Segment Start: Data for the task

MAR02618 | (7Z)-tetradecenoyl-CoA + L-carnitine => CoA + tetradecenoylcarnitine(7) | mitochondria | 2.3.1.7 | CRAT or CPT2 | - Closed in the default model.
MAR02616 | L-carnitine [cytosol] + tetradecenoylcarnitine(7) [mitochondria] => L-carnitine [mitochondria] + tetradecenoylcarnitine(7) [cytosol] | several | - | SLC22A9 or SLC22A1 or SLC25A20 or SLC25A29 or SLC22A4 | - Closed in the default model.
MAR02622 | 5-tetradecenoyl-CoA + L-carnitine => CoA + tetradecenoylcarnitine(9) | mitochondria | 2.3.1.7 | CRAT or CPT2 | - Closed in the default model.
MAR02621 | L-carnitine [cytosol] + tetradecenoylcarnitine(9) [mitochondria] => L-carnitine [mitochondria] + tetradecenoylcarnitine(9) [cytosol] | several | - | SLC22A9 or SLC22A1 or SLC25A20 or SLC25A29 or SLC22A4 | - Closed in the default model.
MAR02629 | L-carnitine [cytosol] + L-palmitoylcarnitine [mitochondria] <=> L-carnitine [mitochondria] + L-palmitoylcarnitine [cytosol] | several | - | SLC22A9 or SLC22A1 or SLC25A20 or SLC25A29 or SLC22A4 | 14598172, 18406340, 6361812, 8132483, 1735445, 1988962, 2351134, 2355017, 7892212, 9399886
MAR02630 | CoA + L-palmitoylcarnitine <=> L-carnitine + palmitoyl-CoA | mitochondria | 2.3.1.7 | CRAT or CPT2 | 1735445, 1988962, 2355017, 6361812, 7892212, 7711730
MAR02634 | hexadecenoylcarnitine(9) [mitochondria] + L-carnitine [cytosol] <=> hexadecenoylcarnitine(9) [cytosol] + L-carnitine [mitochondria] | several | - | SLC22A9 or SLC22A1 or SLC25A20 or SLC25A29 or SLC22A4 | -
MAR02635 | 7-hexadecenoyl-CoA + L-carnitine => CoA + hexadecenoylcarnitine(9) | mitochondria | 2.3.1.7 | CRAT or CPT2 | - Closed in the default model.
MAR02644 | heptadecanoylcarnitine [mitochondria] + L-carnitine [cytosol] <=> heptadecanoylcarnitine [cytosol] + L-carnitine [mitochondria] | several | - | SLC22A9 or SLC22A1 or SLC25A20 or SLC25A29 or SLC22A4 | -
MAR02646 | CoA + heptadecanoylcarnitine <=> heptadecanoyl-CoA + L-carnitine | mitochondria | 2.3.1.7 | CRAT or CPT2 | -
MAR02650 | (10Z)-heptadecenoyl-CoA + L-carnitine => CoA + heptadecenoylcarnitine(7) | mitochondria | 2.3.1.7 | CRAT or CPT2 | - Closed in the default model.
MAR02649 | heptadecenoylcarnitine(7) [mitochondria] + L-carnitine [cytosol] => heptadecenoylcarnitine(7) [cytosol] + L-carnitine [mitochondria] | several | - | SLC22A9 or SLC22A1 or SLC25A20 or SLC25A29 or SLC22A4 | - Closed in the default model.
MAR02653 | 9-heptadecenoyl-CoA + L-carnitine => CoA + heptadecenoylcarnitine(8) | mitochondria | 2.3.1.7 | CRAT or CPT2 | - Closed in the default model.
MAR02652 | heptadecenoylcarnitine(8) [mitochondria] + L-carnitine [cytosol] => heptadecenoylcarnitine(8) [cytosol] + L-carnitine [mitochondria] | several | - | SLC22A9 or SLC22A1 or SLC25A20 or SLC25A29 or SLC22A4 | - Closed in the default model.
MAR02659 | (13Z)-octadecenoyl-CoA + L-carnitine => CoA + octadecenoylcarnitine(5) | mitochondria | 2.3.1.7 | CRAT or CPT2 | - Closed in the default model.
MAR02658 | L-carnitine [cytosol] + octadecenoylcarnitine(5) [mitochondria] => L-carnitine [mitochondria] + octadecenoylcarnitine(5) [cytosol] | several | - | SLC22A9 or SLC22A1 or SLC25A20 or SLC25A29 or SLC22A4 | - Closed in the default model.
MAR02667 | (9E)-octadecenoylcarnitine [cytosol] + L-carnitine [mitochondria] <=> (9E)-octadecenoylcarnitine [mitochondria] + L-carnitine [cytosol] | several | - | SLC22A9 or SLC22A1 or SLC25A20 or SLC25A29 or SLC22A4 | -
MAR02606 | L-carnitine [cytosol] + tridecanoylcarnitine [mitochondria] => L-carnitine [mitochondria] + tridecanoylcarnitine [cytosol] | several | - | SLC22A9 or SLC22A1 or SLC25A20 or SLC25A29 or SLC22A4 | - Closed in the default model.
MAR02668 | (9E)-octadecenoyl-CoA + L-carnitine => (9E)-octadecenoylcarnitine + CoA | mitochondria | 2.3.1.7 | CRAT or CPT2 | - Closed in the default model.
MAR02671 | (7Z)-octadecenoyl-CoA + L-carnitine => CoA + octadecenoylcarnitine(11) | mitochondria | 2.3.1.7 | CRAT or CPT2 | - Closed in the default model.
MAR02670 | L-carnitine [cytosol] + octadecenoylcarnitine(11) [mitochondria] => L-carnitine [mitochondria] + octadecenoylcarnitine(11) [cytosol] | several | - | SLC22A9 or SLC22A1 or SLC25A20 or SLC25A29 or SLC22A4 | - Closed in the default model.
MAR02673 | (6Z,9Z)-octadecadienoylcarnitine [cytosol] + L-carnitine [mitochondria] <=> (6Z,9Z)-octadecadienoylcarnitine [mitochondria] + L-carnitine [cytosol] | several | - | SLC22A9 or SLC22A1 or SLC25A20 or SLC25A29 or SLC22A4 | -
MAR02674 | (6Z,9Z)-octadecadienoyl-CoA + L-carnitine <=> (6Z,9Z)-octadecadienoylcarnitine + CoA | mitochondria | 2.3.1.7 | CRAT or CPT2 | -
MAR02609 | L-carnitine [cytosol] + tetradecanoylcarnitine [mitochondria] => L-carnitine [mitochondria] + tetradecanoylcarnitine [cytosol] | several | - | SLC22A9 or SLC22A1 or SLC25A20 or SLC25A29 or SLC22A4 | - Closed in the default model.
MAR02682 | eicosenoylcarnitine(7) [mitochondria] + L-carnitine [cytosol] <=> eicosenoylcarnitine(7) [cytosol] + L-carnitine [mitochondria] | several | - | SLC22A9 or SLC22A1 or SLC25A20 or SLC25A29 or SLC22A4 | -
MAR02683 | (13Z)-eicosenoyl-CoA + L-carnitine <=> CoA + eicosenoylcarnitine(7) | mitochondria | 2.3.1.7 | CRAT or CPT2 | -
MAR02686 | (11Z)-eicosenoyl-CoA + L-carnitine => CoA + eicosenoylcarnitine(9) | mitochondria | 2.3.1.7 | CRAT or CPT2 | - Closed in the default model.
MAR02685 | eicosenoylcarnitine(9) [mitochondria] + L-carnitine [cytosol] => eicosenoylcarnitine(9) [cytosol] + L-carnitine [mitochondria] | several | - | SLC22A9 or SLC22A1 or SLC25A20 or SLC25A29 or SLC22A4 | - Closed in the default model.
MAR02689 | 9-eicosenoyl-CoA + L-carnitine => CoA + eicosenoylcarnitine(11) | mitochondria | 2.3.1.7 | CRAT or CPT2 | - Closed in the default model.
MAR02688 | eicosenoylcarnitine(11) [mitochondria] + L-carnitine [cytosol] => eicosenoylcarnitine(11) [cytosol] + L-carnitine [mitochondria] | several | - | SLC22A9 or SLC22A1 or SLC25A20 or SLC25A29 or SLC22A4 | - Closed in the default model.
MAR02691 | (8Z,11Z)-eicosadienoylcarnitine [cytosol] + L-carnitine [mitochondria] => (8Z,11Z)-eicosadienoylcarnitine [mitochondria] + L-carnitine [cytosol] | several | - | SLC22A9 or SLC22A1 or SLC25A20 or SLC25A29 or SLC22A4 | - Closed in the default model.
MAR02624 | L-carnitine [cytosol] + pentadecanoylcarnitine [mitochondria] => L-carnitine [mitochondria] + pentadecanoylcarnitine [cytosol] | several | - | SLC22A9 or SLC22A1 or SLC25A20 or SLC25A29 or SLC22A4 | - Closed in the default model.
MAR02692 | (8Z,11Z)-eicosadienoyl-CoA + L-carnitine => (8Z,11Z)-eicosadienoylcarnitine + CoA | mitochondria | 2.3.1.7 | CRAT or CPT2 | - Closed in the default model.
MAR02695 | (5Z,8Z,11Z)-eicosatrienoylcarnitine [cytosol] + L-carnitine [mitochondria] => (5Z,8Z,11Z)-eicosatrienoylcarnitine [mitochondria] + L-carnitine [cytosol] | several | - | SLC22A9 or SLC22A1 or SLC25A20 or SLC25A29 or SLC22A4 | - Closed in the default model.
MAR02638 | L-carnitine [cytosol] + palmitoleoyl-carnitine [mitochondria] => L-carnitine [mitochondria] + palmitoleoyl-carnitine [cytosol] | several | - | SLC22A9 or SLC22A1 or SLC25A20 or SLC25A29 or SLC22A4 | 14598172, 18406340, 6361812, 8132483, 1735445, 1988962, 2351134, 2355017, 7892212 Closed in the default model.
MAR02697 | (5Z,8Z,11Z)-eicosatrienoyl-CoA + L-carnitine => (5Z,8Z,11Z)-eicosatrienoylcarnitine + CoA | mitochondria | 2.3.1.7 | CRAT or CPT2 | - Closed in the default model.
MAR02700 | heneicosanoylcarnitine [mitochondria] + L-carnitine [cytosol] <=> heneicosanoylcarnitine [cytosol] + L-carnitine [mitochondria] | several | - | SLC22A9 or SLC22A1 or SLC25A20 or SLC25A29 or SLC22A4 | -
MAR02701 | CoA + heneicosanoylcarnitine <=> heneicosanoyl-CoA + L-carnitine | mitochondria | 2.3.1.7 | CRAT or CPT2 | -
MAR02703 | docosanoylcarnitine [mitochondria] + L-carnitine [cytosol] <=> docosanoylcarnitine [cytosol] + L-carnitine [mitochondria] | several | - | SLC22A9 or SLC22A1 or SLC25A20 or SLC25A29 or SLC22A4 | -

Segment End: Data for the task

#### What you have to do
What you give back should be only the lines of the records above, starting at the line with "MAR02671 | (7Z)-octadecenoyl-CoA" and ending at the line with "MAR02674 | (6Z,9Z)-octadecadienoyl-CoA", restated word for word.

#### Output of the exercise
MAR02671 | (7Z)-octadecenoyl-CoA + L-carnitine => CoA + octadecenoylcarnitine(11) | mitochondria | 2.3.1.7 | CRAT or CPT2 | - Closed in the default model.
MAR02670 | L-carnitine [cytosol] + octadecenoylcarnitine(11) [mitochondria] => L-carnitine [mitochondria] + octadecenoylcarnitine(11) [cytosol] | several | - | SLC22A9 or SLC22A1 or SLC25A20 or SLC25A29 or SLC22A4 | - Closed in the default model.
MAR02673 | (6Z,9Z)-octadecadienoylcarnitine [cytosol] + L-carnitine [mitochondria] <=> (6Z,9Z)-octadecadienoylcarnitine [mitochondria] + L-carnitine [cytosol] | several | - | SLC22A9 or SLC22A1 or SLC25A20 or SLC25A29 or SLC22A4 | -
MAR02674 | (6Z,9Z)-octadecadienoyl-CoA + L-carnitine <=> (6Z,9Z)-octadecadienoylcarnitine + CoA | mitochondria | 2.3.1.7 | CRAT or CPT2 | -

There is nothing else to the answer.